Task instructions »
Both the line with "A KEGG organism pathway" and the line with "1-Hydroxymethylnaphthalene => 1-Naphthaldehyde." in the records below must appear in the output, along with every line between them, exactly and with nothing added.

Source records
++++++++++
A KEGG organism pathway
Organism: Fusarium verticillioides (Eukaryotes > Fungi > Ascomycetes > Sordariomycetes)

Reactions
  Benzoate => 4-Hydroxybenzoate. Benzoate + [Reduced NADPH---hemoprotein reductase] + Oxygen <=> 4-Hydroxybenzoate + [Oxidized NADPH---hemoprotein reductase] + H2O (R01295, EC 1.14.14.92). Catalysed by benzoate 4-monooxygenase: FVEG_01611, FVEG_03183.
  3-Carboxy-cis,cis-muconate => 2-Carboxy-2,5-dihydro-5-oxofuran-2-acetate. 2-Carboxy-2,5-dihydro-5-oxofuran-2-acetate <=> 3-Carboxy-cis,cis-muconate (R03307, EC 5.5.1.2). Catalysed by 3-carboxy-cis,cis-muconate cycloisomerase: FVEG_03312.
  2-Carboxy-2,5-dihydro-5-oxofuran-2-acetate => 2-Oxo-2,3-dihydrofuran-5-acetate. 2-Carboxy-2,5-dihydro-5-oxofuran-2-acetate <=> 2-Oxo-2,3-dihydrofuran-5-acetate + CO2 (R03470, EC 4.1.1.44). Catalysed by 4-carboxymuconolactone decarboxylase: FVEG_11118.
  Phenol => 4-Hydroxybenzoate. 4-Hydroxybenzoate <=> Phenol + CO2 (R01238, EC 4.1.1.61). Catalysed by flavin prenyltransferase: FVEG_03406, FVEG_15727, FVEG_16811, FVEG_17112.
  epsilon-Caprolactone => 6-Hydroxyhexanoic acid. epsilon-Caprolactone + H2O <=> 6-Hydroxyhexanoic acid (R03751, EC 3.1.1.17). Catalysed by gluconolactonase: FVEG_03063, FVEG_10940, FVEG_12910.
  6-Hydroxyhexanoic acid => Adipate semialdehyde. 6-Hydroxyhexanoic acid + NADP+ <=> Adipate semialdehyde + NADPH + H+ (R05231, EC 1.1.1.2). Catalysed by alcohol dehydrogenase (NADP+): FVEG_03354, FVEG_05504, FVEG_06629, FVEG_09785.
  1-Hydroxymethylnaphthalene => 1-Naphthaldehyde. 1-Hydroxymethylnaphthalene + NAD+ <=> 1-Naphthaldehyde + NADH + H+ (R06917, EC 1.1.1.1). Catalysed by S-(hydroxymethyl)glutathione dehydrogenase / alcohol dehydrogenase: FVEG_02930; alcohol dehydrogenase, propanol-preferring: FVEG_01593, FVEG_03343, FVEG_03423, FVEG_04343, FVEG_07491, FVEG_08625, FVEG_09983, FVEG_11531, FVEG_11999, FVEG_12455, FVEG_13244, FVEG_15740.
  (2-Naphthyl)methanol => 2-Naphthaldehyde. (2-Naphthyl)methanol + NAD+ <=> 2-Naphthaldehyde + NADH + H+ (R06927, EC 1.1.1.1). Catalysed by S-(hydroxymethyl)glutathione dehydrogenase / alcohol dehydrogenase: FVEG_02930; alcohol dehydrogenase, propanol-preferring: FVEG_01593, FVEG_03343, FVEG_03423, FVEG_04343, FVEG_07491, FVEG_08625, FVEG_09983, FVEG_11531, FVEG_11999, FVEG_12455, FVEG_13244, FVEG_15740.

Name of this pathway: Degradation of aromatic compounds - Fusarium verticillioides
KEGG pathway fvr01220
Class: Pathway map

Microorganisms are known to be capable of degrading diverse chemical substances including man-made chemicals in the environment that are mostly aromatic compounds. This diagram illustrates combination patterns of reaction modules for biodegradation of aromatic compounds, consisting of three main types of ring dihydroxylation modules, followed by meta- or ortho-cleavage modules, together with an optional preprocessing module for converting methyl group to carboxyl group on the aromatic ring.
++++++++++
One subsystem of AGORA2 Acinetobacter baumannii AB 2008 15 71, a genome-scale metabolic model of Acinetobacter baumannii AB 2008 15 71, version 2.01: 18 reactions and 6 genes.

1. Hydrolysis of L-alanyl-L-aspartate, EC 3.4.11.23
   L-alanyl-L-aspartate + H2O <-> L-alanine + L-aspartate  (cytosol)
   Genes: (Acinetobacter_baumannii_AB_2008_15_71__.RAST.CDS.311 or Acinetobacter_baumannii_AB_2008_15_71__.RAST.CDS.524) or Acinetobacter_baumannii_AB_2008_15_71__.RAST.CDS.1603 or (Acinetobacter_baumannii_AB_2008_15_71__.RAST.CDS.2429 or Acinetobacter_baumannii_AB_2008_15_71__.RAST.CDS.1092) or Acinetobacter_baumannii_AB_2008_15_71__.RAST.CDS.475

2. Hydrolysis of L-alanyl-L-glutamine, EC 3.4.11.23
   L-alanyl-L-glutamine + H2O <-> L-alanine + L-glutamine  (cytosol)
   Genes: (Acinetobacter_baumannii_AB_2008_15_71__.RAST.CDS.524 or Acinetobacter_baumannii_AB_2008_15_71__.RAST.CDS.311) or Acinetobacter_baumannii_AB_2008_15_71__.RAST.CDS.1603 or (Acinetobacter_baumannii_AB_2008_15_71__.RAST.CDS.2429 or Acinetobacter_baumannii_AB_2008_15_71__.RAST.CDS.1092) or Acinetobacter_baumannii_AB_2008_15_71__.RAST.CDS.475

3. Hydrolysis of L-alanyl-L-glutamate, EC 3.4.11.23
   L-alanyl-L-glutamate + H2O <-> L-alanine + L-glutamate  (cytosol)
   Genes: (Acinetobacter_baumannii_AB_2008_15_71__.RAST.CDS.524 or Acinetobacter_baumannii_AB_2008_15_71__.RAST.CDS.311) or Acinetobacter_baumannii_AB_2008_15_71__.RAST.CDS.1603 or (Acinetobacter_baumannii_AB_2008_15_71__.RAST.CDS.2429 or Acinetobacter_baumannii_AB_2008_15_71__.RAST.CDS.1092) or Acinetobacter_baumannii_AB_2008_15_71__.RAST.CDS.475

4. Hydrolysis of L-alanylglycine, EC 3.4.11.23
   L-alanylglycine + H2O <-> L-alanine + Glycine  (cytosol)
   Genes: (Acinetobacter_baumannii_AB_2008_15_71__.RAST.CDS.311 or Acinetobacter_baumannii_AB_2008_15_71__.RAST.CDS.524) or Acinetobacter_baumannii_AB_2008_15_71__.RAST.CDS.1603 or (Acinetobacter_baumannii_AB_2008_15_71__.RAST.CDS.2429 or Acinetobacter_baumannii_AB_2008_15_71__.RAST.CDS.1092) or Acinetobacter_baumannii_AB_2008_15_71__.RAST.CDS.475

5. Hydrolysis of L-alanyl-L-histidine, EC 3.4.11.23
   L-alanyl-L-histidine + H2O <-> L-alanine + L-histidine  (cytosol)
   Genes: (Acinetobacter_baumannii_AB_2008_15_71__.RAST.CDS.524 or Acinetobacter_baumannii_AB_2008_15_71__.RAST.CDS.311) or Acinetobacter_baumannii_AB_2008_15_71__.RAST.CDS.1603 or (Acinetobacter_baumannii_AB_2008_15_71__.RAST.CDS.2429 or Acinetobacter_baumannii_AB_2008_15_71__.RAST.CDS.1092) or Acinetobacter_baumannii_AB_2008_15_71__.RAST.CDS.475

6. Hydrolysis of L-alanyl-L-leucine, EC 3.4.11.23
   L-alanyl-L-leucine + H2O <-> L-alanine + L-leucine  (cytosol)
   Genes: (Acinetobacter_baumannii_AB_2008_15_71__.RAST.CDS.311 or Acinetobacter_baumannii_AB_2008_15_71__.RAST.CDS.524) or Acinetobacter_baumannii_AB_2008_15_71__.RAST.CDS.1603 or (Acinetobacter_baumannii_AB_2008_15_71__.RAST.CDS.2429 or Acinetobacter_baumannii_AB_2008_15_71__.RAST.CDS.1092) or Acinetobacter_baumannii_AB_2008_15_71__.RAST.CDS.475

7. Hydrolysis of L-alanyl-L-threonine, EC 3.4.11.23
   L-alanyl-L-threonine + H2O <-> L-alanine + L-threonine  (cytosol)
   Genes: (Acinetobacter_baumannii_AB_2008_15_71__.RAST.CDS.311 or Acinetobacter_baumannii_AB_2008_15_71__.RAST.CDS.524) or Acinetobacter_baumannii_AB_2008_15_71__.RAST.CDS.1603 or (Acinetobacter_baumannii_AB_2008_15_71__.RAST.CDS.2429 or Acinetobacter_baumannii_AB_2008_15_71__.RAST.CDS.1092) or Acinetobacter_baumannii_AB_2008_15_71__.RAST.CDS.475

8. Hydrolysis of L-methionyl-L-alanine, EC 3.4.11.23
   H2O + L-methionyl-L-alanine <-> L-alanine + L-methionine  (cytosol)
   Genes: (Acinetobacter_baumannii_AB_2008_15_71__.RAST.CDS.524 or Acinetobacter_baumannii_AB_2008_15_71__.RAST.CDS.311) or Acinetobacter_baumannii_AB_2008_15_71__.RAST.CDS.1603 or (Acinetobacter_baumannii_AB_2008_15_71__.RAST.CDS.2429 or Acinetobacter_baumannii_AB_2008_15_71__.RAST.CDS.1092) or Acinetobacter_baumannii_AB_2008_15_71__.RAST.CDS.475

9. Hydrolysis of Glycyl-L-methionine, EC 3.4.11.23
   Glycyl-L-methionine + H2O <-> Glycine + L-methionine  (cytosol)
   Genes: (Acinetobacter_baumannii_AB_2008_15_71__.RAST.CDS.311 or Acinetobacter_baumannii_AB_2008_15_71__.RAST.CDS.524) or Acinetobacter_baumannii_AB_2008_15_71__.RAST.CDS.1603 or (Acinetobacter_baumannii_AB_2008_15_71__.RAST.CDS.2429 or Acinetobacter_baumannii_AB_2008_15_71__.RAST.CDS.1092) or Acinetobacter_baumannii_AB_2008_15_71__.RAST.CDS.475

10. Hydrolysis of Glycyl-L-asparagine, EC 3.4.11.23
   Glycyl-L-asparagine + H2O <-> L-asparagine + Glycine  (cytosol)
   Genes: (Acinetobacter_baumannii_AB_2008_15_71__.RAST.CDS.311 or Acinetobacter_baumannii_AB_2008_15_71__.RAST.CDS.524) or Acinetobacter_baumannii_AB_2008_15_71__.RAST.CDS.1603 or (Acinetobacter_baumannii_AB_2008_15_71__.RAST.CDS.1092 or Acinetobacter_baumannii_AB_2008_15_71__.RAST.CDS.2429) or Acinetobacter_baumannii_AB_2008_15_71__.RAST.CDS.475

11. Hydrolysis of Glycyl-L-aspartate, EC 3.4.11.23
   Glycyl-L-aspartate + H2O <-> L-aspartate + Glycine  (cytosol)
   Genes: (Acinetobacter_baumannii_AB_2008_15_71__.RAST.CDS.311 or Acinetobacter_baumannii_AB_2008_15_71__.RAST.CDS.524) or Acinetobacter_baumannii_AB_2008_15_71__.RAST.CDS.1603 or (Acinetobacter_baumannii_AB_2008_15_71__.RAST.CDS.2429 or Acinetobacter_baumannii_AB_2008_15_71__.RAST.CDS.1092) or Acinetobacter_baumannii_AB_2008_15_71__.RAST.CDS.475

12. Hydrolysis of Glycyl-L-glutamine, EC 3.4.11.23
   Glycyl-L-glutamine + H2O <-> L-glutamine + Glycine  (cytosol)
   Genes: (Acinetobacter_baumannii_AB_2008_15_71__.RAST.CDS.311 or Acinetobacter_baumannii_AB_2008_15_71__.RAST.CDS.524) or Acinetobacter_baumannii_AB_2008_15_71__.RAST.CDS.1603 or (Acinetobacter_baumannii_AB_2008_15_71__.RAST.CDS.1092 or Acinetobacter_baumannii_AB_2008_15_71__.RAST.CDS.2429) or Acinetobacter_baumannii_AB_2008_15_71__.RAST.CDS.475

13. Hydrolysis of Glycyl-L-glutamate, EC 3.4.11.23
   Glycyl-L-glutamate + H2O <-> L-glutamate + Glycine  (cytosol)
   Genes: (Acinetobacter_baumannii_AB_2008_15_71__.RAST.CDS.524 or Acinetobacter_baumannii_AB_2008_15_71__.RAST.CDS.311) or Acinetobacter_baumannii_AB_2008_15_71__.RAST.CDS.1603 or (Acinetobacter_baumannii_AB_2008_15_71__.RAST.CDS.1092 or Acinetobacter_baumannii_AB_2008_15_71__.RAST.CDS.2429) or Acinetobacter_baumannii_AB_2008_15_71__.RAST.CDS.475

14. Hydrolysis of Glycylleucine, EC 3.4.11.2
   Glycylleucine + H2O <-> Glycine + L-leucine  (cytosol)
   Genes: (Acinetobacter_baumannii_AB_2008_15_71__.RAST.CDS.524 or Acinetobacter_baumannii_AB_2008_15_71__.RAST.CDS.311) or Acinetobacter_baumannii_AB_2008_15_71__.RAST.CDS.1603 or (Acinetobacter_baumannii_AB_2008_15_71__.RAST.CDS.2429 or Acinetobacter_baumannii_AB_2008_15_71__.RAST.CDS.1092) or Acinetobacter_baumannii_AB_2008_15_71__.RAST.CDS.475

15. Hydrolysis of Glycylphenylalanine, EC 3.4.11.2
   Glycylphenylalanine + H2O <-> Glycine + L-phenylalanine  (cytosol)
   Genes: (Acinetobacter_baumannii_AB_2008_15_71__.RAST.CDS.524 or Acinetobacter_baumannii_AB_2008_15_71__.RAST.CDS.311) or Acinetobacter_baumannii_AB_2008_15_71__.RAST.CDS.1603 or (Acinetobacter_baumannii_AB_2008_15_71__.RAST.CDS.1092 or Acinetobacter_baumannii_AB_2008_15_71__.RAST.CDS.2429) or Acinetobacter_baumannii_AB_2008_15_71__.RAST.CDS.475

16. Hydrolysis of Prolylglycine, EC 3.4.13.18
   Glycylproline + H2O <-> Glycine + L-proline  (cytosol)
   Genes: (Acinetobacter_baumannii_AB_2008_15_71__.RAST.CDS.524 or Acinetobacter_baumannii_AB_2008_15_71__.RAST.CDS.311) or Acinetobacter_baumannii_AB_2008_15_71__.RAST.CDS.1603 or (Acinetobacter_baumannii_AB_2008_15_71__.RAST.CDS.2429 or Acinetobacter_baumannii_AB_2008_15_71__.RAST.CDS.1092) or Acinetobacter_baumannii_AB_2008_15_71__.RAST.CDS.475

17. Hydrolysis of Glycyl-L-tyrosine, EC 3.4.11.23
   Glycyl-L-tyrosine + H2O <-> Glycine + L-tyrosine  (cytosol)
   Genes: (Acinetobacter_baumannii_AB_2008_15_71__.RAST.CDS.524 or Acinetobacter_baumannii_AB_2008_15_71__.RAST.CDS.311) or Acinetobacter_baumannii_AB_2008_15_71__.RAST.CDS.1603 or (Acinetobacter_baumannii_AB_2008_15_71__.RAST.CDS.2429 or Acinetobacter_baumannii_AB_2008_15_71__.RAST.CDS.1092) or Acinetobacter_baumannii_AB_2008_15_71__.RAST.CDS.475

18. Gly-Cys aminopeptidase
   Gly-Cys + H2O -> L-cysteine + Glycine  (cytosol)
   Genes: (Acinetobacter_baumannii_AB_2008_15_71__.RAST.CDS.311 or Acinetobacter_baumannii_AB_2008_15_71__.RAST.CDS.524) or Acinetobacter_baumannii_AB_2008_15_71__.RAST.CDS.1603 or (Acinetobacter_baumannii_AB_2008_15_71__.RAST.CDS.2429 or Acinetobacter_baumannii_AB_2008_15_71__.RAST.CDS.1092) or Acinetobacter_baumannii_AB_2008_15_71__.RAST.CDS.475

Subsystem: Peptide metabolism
++++++++++
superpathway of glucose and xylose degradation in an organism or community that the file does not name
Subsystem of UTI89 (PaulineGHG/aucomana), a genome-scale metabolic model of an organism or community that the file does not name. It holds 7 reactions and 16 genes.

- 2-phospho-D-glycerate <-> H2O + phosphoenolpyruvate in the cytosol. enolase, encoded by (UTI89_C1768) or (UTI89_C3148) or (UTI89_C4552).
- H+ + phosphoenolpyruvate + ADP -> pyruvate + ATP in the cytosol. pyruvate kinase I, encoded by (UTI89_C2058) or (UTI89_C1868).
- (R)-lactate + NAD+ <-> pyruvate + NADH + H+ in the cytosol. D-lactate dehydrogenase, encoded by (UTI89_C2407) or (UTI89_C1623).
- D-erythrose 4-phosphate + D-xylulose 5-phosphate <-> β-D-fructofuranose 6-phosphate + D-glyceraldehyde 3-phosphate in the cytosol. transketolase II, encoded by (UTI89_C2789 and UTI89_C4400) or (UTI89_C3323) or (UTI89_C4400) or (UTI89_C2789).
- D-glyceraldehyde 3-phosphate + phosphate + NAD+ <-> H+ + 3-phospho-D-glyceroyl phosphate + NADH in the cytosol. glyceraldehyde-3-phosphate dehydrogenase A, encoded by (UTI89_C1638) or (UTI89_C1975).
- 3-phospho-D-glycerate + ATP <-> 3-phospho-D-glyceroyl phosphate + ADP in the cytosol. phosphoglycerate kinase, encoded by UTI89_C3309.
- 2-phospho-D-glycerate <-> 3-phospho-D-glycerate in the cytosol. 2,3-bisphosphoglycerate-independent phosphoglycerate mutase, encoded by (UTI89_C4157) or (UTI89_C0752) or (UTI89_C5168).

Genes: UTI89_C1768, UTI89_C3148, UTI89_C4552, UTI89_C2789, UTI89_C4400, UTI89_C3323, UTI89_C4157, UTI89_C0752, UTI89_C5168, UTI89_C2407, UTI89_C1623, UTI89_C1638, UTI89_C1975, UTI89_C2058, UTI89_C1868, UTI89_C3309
++++++++++
Problem solution »
A KEGG organism pathway
Organism: Fusarium verticillioides (Eukaryotes > Fungi > Ascomycetes > Sordariomycetes)

Reactions
  Benzoate => 4-Hydroxybenzoate. Benzoate + [Reduced NADPH---hemoprotein reductase] + Oxygen <=> 4-Hydroxybenzoate + [Oxidized NADPH---hemoprotein reductase] + H2O (R01295, EC 1.14.14.92). Catalysed by benzoate 4-monooxygenase: FVEG_01611, FVEG_03183.
  3-Carboxy-cis,cis-muconate => 2-Carboxy-2,5-dihydro-5-oxofuran-2-acetate. 2-Carboxy-2,5-dihydro-5-oxofuran-2-acetate <=> 3-Carboxy-cis,cis-muconate (R03307, EC 5.5.1.2). Catalysed by 3-carboxy-cis,cis-muconate cycloisomerase: FVEG_03312.
  2-Carboxy-2,5-dihydro-5-oxofuran-2-acetate => 2-Oxo-2,3-dihydrofuran-5-acetate. 2-Carboxy-2,5-dihydro-5-oxofuran-2-acetate <=> 2-Oxo-2,3-dihydrofuran-5-acetate + CO2 (R03470, EC 4.1.1.44). Catalysed by 4-carboxymuconolactone decarboxylase: FVEG_11118.
  Phenol => 4-Hydroxybenzoate. 4-Hydroxybenzoate <=> Phenol + CO2 (R01238, EC 4.1.1.61). Catalysed by flavin prenyltransferase: FVEG_03406, FVEG_15727, FVEG_16811, FVEG_17112.
  epsilon-Caprolactone => 6-Hydroxyhexanoic acid. epsilon-Caprolactone + H2O <=> 6-Hydroxyhexanoic acid (R03751, EC 3.1.1.17). Catalysed by gluconolactonase: FVEG_03063, FVEG_10940, FVEG_12910.
  6-Hydroxyhexanoic acid => Adipate semialdehyde. 6-Hydroxyhexanoic acid + NADP+ <=> Adipate semialdehyde + NADPH + H+ (R05231, EC 1.1.1.2). Catalysed by alcohol dehydrogenase (NADP+): FVEG_03354, FVEG_05504, FVEG_06629, FVEG_09785.
  1-Hydroxymethylnaphthalene => 1-Naphthaldehyde. 1-Hydroxymethylnaphthalene + NAD+ <=> 1-Naphthaldehyde + NADH + H+ (R06917, EC 1.1.1.1). Catalysed by S-(hydroxymethyl)glutathione dehydrogenase / alcohol dehydrogenase: FVEG_02930; alcohol dehydrogenase, propanol-preferring: FVEG_01593, FVEG_03343, FVEG_03423, FVEG_04343, FVEG_07491, FVEG_08625, FVEG_09983, FVEG_11531, FVEG_11999, FVEG_12455, FVEG_13244, FVEG_15740.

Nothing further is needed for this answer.